======== Supplied material ========
Organism: Drosophila melanogaster
Source: Gene Ontology annotations
Aspect: biological process
Evidence codes: IBA biological aspect of ancestor; IEA electronic annotation

Genes annotated directly (1):
- Nurf-38 (Nucleosome remodeling factor - 38kD): involved in, IEA; IBA

Further genes annotated to more specific terms (67):
5PtaseI, Ack-like, Cad96Ca, Cdk8, CG11425, CG11426, CG11437, CG11438, CG12289, CG12746, CG13369, CG14411, CG15743, CG17010, CG17026, CG17027, CG17028, CG17029, CG31717, CG3534, CG3544, CG3632, CG5026, CG6051, CG6707,
CG6805, CG7328, CG7551, CG7789, CG9389, CG9391, CG9784, CG9886, Dref, FIG4, fj, Galk, grp, Haspin, hpo, INPP5E, InR, Ipp, JIL-1, laza, lok, mbt, mtm, Mtmr6, Mulk,
Myt1, Nagk, Ocrl, Pfrx, Pink1, Pkn, Pten, rdgA, Ror, Sac1, slpr, sp3, ssh, Synj, trc, wun, wun2

GO term: phosphate-containing compound metabolic process
The chemical reactions and pathways involving the phosphate group, the anion or salt of any phosphoric acid.
Identifier: GO:0006796
Synonyms: phosphate metabolism
Parent terms: is a metabolic process
Child terms with annotated genes: phosphorylation (31); dephosphorylation (36)
Set: TG(18:1(9Z)/18:3(9Z,12Z,15Z)/24:1(15Z))
Species: Homo sapiens
Database: Harmonizome dataset HMDB Metabolites of Enzymes
Link: http://www.hmdb.ca/metabolites/HMDB50165
Set type: metabolite
Association: protein-metabolite associations by manual literature curation
Measurement: association by literature curation

Genes (34):
- APOA1 (apolipoprotein A1)
- APOA4 (apolipoprotein A4)
- APOA5 (apolipoprotein A5)
- APOB (apolipoprotein B)
- APOC3 (apolipoprotein C3)
- APOE (apolipoprotein E)
- CD36 (CD36 molecule (CD36 blood group))
- CEL (carboxyl ester lipase)
- CES1 (carboxylesterase 1)
- CETP (cholesteryl ester transfer protein)
- CPT1A (carnitine palmitoyltransferase 1A)
- CPT1B (carnitine palmitoyltransferase 1B)
- CPT2 (carnitine palmitoyltransferase 2)
- DGAT1 (diacylglycerol O-acyltransferase 1)
- DGAT2 (diacylglycerol O-acyltransferase 2)
- LIPA (lipase A, lysosomal acid type)
- LIPC (lipase C, hepatic type)
- LIPE (lipase E, hormone sensitive type)
- LIPF (lipase F, gastric type)
- LIPG (lipase G, endothelial type)
- LPL (lipoprotein lipase)
- MGLL (monoglyceride lipase)
- MOGAT1 (monoacylglycerol O-acyltransferase 1)
- MOGAT2 (monoacylglycerol O-acyltransferase 2)
- MOGAT3 (monoacylglycerol O-acyltransferase 3)
- MTTP (microsomal triglyceride transfer protein)
- P4HB (prolyl 4-hydroxylase subunit beta)
- PLB1 (phospholipase B1)
- PNLIP (pancreatic lipase)
- PNLIPRP1 (pancreatic lipase related protein 1)
- PNLIPRP2 (pancreatic lipase related protein 2 (gene/pseudogene))
- PNPLA3 (patatin like domain 3, 1-acylglycerol-3-phosphate O-acyltransferase)
- PNPLA4 (patatin like domain 4, phospholipase and triacylglycerol lipase)
- SLC27A1 (solute carrier family 27 member 1)
Bound genes (1360):
IPO8, UBE2E2-DT, SPTAN1, ILF3, AL358790.1, ERMAP, EFNA3, BMERB1, MYCL, LOC93429, RAB1A, RBM14, TMEM181, AL392086.1, CSRP1, AC022509.4, MAML3, SMIM13, ENSG00000280417, DRC12, CALCOCO1, NORAD, WNK1, AC137630.3, EHD1,
GLB1L2, TMEM115, B4GAT1, ENSG00000225138, EML6, VPS50, ZNF444, EOGT, ATP6V0A1, AC006238.1, DNAJB2, AKR1C1, TM7SF3, TOE1, RAD9B, SCRT1, ERI3, BCAT1, GNL3L, LYPLA1, PRKAG1, RNF167, TXNDC15, ARHGEF12, CENPV,
LOC101927702, LINC02412, TFPT, YEATS2, UROS, LINC01732, ENSG00000163156, AC123595.2, MMS19, MIDN, RYK, H6PD, DGAT1, ENSG00000279306, TBC1D8B, SNORD3J, LUC7L, BOD1, AC133550.3, GUSB, GAPVD1, ENSG00000236153, AC127002.2, AC100830.2, FAM193A,
SHARPIN, ENSG00000279362, ZNF37A, OTUD4, GRK3-AS1, FLJ46284, GCSAML, TMED1, SULT1A2, ENSG00000258082, BATF, PGM2L1, CITED2, TTC1, ALG6, SAMD11, LINC-PINT, NFASC, ZSWIM9, PIPOX, TM2D2, TXNDC2, DMBX1, THAP4, ZFYVE1,
ENSG00000273154, ING3, EPB41L5, MEF2C, ENSG00000224897, SVOP, PLSCR2, SH2B1, NUCB1, XIST, WBP1, B9D2, RANGAP1, TK2, RNFT2, MRGBP, CRYM, LINC02476, CACNA1D, AAMP, SNX10, PTP4A3, ZNF529, KCNAB1, RALGPS2,
ANXA2, CFAP107, PXT1, GTF2I, CSRP1-AS1, CRTC2, LINC01816, MOSPD1, TMBIM1, OTUD6B-AS1, ENSG00000269961, ASB8, GTPBP2, PHF13, SETD5, B4GALT2, YAP1, PXN, MAD1L1, SCAT2, VAMP7, ENSG00000278962, SHOC1, DEDD, AC068473.5,
PCK1, FAM168B, AL359643.2, AL355810.1, HTR5A, CLEC16A, CPLX3, NR1H3, ENSG00000231747, AP2M1, PTAR1, TRIM29, LINC01898, ACTR3B, POLDIP3, TRMT5, EPC2, MRPL24, ZNF221, STK25, LINC02683, ORMDL3, TMEM59, EPC1, TBC1D4,
RCHY1, ZNF432, TM9SF4, DNAJA3, CPSF1, RAB29, MYO9A, PCSK6, CHD7, GPKOW, YIF1B, MPZL3, TFR2, ENSG00000273734, P2RX6, FGF13, NOP14, GLRA1, ZFYVE19, ZNF345, LOC102723305, HSPH1, ADORA3, EPC1-AS1, TRAPPC10,
MEF2C-AS1, PISD, CUTC, STRN3, GTF2IRD1, C11orf21, ZNF350, PEMT, LOC105375523, MATN1, ENSG00000224063, CHCHD2, ENSG00000266904, FN3K, APOO, IBA57, NFE2, DLGAP1-AS6, CTSB, RBBP4, ATG4B, S100A11, BTN3A2, SLC39A11, C19orf44,
MICOS13, CCDC137P1, KAT7, LINC00656, SLMAP, SMAP1, ENSG00000257488, AC023509.3, SYNCRIP, ZNF225-AS1, LOC107984948, STC2, KPTN, SIGLEC6, STAT5B, DUS3L, ANKRD65, MYB, UBA5, ENSG00000279590, ENSG00000280247, IL1RN, CASS4, CORO1A, WARS1,
CAST, CHMP4B, PLA2G6, IL23A, NKAIN1, XYLT2, ALMS1, PAFAH2, NICN1, DNHD1, NUDT13, DCK, NSMCE1-DT, NRDE2, DUSP10, SFSWAP, KCTD20, PABPN1, IFI27, CCAR1, ZC3H11A, AC019349.1, IFT38, MITF, ENSG00000259560,
LINC01300, UBE2E3, LHFPL4, AC005154.3, STAU1, SNHG32, RERE, RNU4-18P, TMC5-AS1, TNFAIP1, TSLIG1, WDR87, MYOM3, MACC1, LOC124900316, LIFR-AS1, UBR3, TMEM14B, RNU6-218P, AP2A2, SOX6, TRIM69, VARS2, ZNF776, AC004917.1,
SEC11C, ENSG00000280340, ENSG00000223393, MLLT10, OSBP2, KRT73-AS1, RSRC2, DDX17, AP1S2, UBE3C, MIDEAS, WDR1, CYB5R4, DNM1L, ERH, NPEPPSP1, KLHL21, TBX6, LRRN4, AIM2, N4BP2L2, AC010983.1, C2CD2L, ZNF230-DT, ABCA15P,
DIP2A, DYNC1I2, CSNK2B, HIKESHI, RNF149, SLC9A3-OT1, AC009509.2, WDPCP, XKR9, LACTB2, MINDY2, FAM117A, ZCCHC8, ZNF140, FBXO15, GFER, ZNF674-AS1, CYB5D1, ENSG00000180172, TMCC2, ERP44, ZC3H7A, SRD5A3-AS1, GALNT7, ZFP91,
ENSG00000224358, ENSG00000181222, XPO6, INVS, USP31, IL23R, ENSG00000279565, GDAP1, ENSG00000227245, CRADD, IQCH-AS1, HLCS-AS1, ENSG00000169084, ENSG00000263917, ZDHHC5, SLC38A2-AS1, NUP43, TRIR, CCDC174, PPP1R12C, SLC48A1, DHRS3, CTTNBP2, ENSG00000223725, ZNF223,
TANC1, TRAM2-AS1, ZNF81, DYNC2I2, C1orf174, MTSS1, ENSG00000253887, NAGLU, AC090844.2, ENSG00000237352, REDIC1, TCERG1, CCDC163, LLGL2, GPER1, SACK1A, LINC03023, AP001267.4, ZFP37, AC091614.1, ENSG00000261575, LOC100422188, MAN2A2, KANSL3, AC022182.1,
ZMYND8, SMARCAD1-DT, METTL3, CSRNP2, SPRING1, CDK5, PROSER2, ZBTB17, IFT20, ANKRD12, MAF1, HSD11B1L, DENND1A, NFE2L1, ENSG00000250222, ENSG00000231471, DIAPH1-AS1, PODXL2, RBBP5, ZNF337, AFAP1-AS1, MIR5696, SYNGR1, TSNAXIP1, NFKBIB,
KCTD10, CCDC124, CA1, FAF2, GP6, ENSG00000267750, ATF7IP2, MAG, ENSG00000249333, SDSL, ENSG00000228626, SBK1, PPP1R15A, STK40, CHAC1, TFAP2A, CCP110, ECHDC2, AKIRIN2, COMMD3, FCRLA, UBR2, DUSP28, C1orf74, BORCS7,
ENSG00000233480, AC011468.5, NEDD4, MALSU1, DUSP4, PPIL6, ZNF84, SLK, ATP2B4, ACVR1B, CD80, SELENOH, SCRIB, HECTD2, RAB7A, SHLD2, NEIL3, IFTAP, SQOR, TMEM69, LINC01586, HTR1A, ZNF217, CCDC12, NTAN1,
TRPM7, PPP1R12B, PRPSAP1, GMFG, KLHDC8B, FOXP1, MUTYH, KNSTRN, ACTG1, RALBP1, AC114489.1, GATB, ENSG00000197536, SLC25A12, MIR1183, AC012065.1, ENSG00000250129, ENSG00000228737, CLTC, PDE6D, MAK16, ZNF56P, RIN3, SFXN1, H4C8,
SFMBT1, SETMAR, TH2LCRR, NIFKP7, PRPF31, RPLP2P4, DHX40, SMARCAD1, SNHG11, SMPD3, CABIN1, LOC105379327, APAF1, IFT25, VTN, ENSG00000269307, STAU2, SLC39A9, GSPT1, PTPRN, ELOC, NRSN2-AS1, WDR24, C17orf58, TSC22D1,
COPS7B, AC020910.5, B3GNT8, LOC105372480, PEX26, CDCA3, GRAMD4, LINC02363, AHSA2P, TCEANC2, ZBED6, ASNSD1, LUCAT1, KBTBD6-DT, MAD2L1BP, IMPDH2, TTC13, VTRNA1-3, THRAP3, CCR7, PCGF5, RPS3P7, ENSG00000144785, PRMT3, EXOC6,
MPND, ATP5PF, RN7SL519P, PLEKHF2, NDUFAB1, GGPS1, CD53, DNAJC17, ATXN7L3, TMCO1, SCAF1, PKD1L2, ADIPOR1, AC025048.1, TSSC4, CFL1, SKIL, GATAD2A, AL590385.1, MLH3, ZFC3H1, CFAP99, TUFT1, ZNF615, CALB1,
RPS13, KIF2C, NAA38, IL2RB, B3GNT5, TRMT44, ZNF37BP, SIPA1L3, SERBP1, AC001226.1, CCT8, MIR3124, GDPD5, ARPP19, LOC101927018, FKBP8, PTPRVP, KHDC4, FOXA3, TTBK1, ASAP3, PTK2, CHD4, OTUD6B, GPR158,
CENPF, LINC01602, ACTB, ZNF529-AS1, NUTF2, ERVK3-1, MKKS, ENSG00000275515, TBC1D17, DUX4L27, CCDC137, BANCR, VILL, LSM10, LRRC41, USP48, LYL1, ZNF268, AKT1S1, AMN1, CBX7, KBTBD7, AC074286.1, BANP, ENSG00000213888,
ARL6IP5, ACTR1A, KRTAP2-4, ZMYM4, TMEM160, LINC03046, DGCR8, TENT2, SBDSP1, MAP4K3-DT, USP20, UBL4A, BTNL9, CTDP1, BCKDK, CCDC88A, SLC38A2, C3orf86P, RN7SL371P, C1orf159, BIRC5, NOSIP, PTBP3, LYSMD1, AC026803.2,
PRKACA, NOP53, PACSIN2, TULP2, AC074029.3, ZNF644, SYMPK, KDM7A, GAB2, AC131934.1, IKZF2, NUCB1-AS1, AL008729.2, EED, ENSG00000198948, CLDN14-AS1, CDYL, PDE4A, IBA57-DT, AC139493.2, TMCC1-DT, SLC45A4, TACR2, ARL4A, SEC61A1,
ENSG00000263020, PRR13, BFSP2-AS1, FCSK, ARMH4, CXCR3, COX15, LPXN, RO60, SNAP25-AS1, ADAMTSL4, NR1I2, ACP2, ATG10, CREM, STXBP5-AS1, AL080313.1, AL033504.1, HTRA2, CLPB, SAMD9L, ROPN1L, GFPT2, KRABD3, TP53BP2,
RPIA, CHIC2, PPP6R1, AC084871.1, NUDCD1, VTRNA1-1, FBXL19, HEMGN, ENSG00000226783, FAM13A, KRT18P67, MRFAP1, TCEA2, TMPRSS12, KMT2B, LOC101929270, TCTA, LNCATV, TTLL4, SLC35B4, GIRGL, ASXL2, ENSG00000257379, ACTL6B, ENSG00000279859,
AC009320.1, AC068205.2, UBE2E2, STXBP5, TTC33, WBP2, PCSK6-AS1, TFEB, GPRC5C, POR, NAPEPLD, ESCO2, TBL1X, ENSG00000266933, SYNJ1, ENSG00000266959, LOC105373418, SNX5, MIF4GD-DT, PRR14, IL1R1, SNX19, AC099811.5, ENSG00000229947, PSMA1,
RGS20, MELK, NEAT1, SH3GL1, DMD, ZRANB2-DT, CLSTN1, AC098679.1, RANBP10, ZNF227, ZNF585A, RPS4XP16, NPEPPS, THADA, FBXL16, WDR81, TNPO2, SLC44A1, AC005381.1, GRK3, AC091917.2, FASN, RIC8B, GNB1-DT, UPF1,
CNPY2, MPI, TMTC3, CEP192P1, AL133467.2, GPT2, LARP1, PI16, MAPK8IP1, RXRA, AMMECR1, USP32, ENSG00000258655, ENSG00000202360, BUB3, PPM1A, CPLX2, RPLP0P2, ACTR3, TSSK3, ENSG00000259899, PEX14, CCDC90B, MIF4GD, UBXN4,
GPR146, CCDC71, PTPRU, TSPAN7, ZNF84-DT, MAPK8IP2, UBXN2A, ENSG00000273257, PACS2, POLR3H, SLC16A1, WARS2-AS1, GPN3, FAM124B, FZD3, OPLAH, PSMA3-AS1, PPFIA4, CAMP, ENSG00000253930, PROZ, RAB27B, UBAC1, AHCYL2, GNG4,
VDAC2, CP, MARCHF4, CARD8-AS1, DUS1L, ADAM9, MAP4K3, INTS6-AS1, RNU6-169P, GFUS, RNY3P11, SUMO3, CNOT1, DFFA, GPR19, UNC13A, KIAA1143, FYB1, MIER1, LTA4H, ZNF331, KRTAP10-4, HM13, ANKDD1B, NDUFB2,
RCAN1, AL731577.2, RN7SKP192, LINC01962, ARID4A, HMBS, WWP1, TPD52L1, CCDC92B, PRRT2, RPL36, DCTN2, CPOX, DESI1, PPP1R13L, TYW2, DOK2, ZNF586, CYB561D2, MTCP1, AC011473.1, GAREM2, ZNF436, UQCRH, LARS1,
USF1, FBXO17, FBXL17, RNU1-108P, ABCF3, SMPD2, BTRC, SH3BP5L, ARID4B, ZGPAT, WSB1, OAZ1, CHCHD1, MRTFA, LMNB2, CPNE2, LINC00504, C15orf61, MANEALP1, MINDY2-DT, RPS27, MDH1, ENSG00000237947, PLAU, OGDHL,
MR1, MIR4729, SLC14A1, ENSG00000254979, ENSG00000235945, SMARCA4, ENSG00000213204, CELF6, TRIM67, MGAT1, AL672277.1, FYCO1, CDC73, S100P, ADGRB3, CIC, IFRD1, COX7C, FAM222A, EPB42, ENSG00000223782, ILF3-DT, FASTKD1, VRK1, LOC105379311,
SAE1, ZNF862, AL365436.2, PTCD3, WDR46, G3BP2, COMMD3-BMI1, AC103952.1, QRICH1, AL592431.2, LINC01433, NPL, CPED1, SLC2A4RG, ATXN7, RPS10-NUDT3, NFKBIA, IFRD2, AC083806.3, VOPP1, PRR5, PRKCSH, TARBP2, AC078850.2, LAMTOR2,
C2orf92, YJU2, ZNF225, LNX1, GTF2H4, ENSG00000254732, AC135012.2, FARSA, SYT3, ENSG00000223475, IRF2BP2, LRIF1, VMP1, PAPSS1, TRIT1, IGF1R, PDCD10, ENSG00000213509, LOC124903670, NUP205, ODAD3, SAP30-DT, S100Z, COX7A2L, KCTD21,
LOC105375781, ENSG00000235189, AL109945.1, ZNF436-AS1, ENSG00000201533, DYDC2, DNALI1, LINC02777, ZNF484, ENSG00000259003, LASP1, SAP30, RPAP1, ARFRP1, KDM7A-DT, ALDH5A1, GPAT4, RN7SL824P, COX6CP5, STMN3, PGBD5, TMCC1, LCORL, SRCIN1, PRKCA,
ENSG00000269580, PTMA, MPP2, LIG1, RMC1, PPRC1, PFDN6, GPANK1, TOMM40L, UPF3A, GNB1, CLIC2, GRM1, NOXO1, LOC105374593, ENSG00000279663, ZNF32, ARHGAP25, ARV1, ZNF614, BICD2, RPL7P25, CBFA2T3, HNRNPH3, UBQLN4,
SRGAP3, PFDN1P2, TSSC2, HMG20A, AC016027.1, AREG, SNORD48, KCNIP2, RNF145, KCNB1, RNU4-73P, AL136141.1, MIR7-3, SCAMP4, IL18RAP, LHFPL5, SFT2D2, C19orf38, Y_RNA, HSD17B11, LINC01169, PDE4C, ZNF821, SOX12, RALGDS,
HSPA13, MUS81, MIR4766, RHOBTB3, KBTBD6, HAUS6, ERVE-5, USP6NL, AC013356.2, AKR1E2, AC010336.2, UNC45A, CALR3, PANK4, RAB6A, RPRD1B, ENSG00000270711, MYO5B, CCZ1P1, ENSG00000270299, RELN, NF2, PHF12, MEIS2, AC084782.1,
ENSG00000272459, SMAD3, PATZ1, BMAL1, ENOX2, PAAF1, FAM193B, TMTC1, NFIX, CHFR, ATG4C, NOS3, NPPB, FHL2, NEK6, CLIC1, LOC105374943, AKAP8, SLX4IP, ENSG00000280893, BARHL1, PDCD2, UBE2Q2, ARRDC3, HERC1,
SCG3, AP3B2, ENY2, ENSG00000237525, RBM25, PNKD, AC010654.1, FLYWCH1, PACS1, PDE3B, UBE2V1P4, AC127496.5, APOL3, VLDLR-AS1, AQP8, ENSG00000226912, CISH, SCGN, VPS72, STPG1, TMEM11, DST, EVL, STMP1, UCA1,
NSMAF, RABGAP1L, CENPT, TAL1, MGME1, MIR7-3HG, IGF1, RIMKLB, POLR1G, CHCHD2P1, MIAT, SENP8, THAP2, RCBTB2, REXO2, ANTXR2, ATP13A1, RPGRIP1L, ZSCAN22, HBD, YIPF6, CPE, EYA3, ST3GAL2, TMEM70,
TPGS1, ENSG00000279988, IGFL2-AS1, ZNF649, MARCHF2, NUP54, MED15, LEMD2, SDE2, SNHG5, AC002310.2, SIRT2, ARPC1A, USP35, INTS6, ENSG00000233695, SLC25A11, VPS29, ENSG00000283142, UTP11, VPS35L, WDR25, SLC26A4, ENSG00000224322, LYN,
IKBIP, CTDSPL2, MANBAL, USF2, OR4K17, RPL23AP77, TMEM245, B4GAT1-DT, EVI2B, SPINK4, RNA5SP60, TRIM5, C11orf58, HHATL, ENSG00000250247, EPS15-AS1, ALB, ENSG00000197943, EIF4H, SLC4A2, ZNF175, C10orf95-AS1, IKBKB-DT, KLK2, STAG2,
IFT140, UCP2, THUMPD2, AUP1, SERPINI1, PHB1, PGP, LOC105372738, TMIGD3, MIR548AL, SH2D6, GPBP1, PEAK1, MIR378F, LIFR, CEP290, ZNF674, NPRL2, TNS1, CDH23, ENSG00000124224, MADCAM1, ZNF230, SPEN, ARHGAP5,
GRIK1-AS3, SNAPIN, PMFBP1, POM121, AC012506.2, ENSG00000261471, RNU12, NUMA1, GNB4, TMEM145, ADAT3, LOC124904890, AMOTL1, ENSG00000235782, AL355994.3, SLC38A6, HGD, MIR4435-1, KIF15, RPS10, EML2, SEC24C, ENSG00000235021, DOLPP1, CDK8,
MAT2A, CAPG, LEPROTL1, TUBA3FP, TPH2, HEPH, LINC01287, ENSG00000266929, ZNF341-AS1, RHOA, VAPA, NAPA, STRIP1, TIMM21, EFCAB10, TSC22D2, ART3, ENSG00000253981, PTBP1, ANKMY1, MAX, CRAMP1, RNF187, ZNF181, GLUD1,
AP2S1, LINC03126, OXSR1, ENSG00000261304, ENSG00000227706, GFOD1, LINC02772, LAMA4, CLCN3, Z93241.1, ZDHHC18, CHRNB1, UBE2O, ENSG00000255073, KLC1, PNPLA6, DGAT2, ENSG00000230910, ENSG00000259595, DIAPH1, AIG1, TCAM1P, SOCS2, C10orf53, OTUD7A,
ENSG00000255136, SCG2, FNBP1, PADI4, ENSG00000283189, TMEM11-DT, TJP3, ANKS6, PA2G4, APBB1, ZNF688, GRK4, CAP1, ZNF415, SLC39A3, ENSG00000255234, TAFA2, FBXL3, AKTIP, ZFYVE28, DDX23, SSH1, IMPACT, NDUFV2-AS1, RPP40,
GPBP1L1, NEUROD4, PDS5B, MIR4435-2, ENSG00000269388, AP006287.2, RABGAP1L-DT, CEP164, EHMT2, MMACHC, TIAL1, TOR1A, AKAIN1, CARMIL2, BABAM1, RUNDC3A, TNC, FTO, SUMO2, AC134043.2, ENSG00000243280, PAGE5, SZRD1, AHCTF1, PCBP1-AS1,
ENSG00000232603, ENSG00000267001, C2, ZNF605, STAP2, SLC25A6, MTIF2, IFI16, AC093766.1, ZNF207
========
Requirement:
Which lines should be output? Exactly those from the first line of the data through the line containing "- Nurf-38 (Nucleosome", inclusive.

Answer to this exercise:
Organism: Drosophila melanogaster
Source: Gene Ontology annotations
Aspect: biological process
Evidence codes: IBA biological aspect of ancestor; IEA electronic annotation

Genes annotated directly (1):
- Nurf-38 (Nucleosome remodeling factor - 38kD): involved in, IEA; IBA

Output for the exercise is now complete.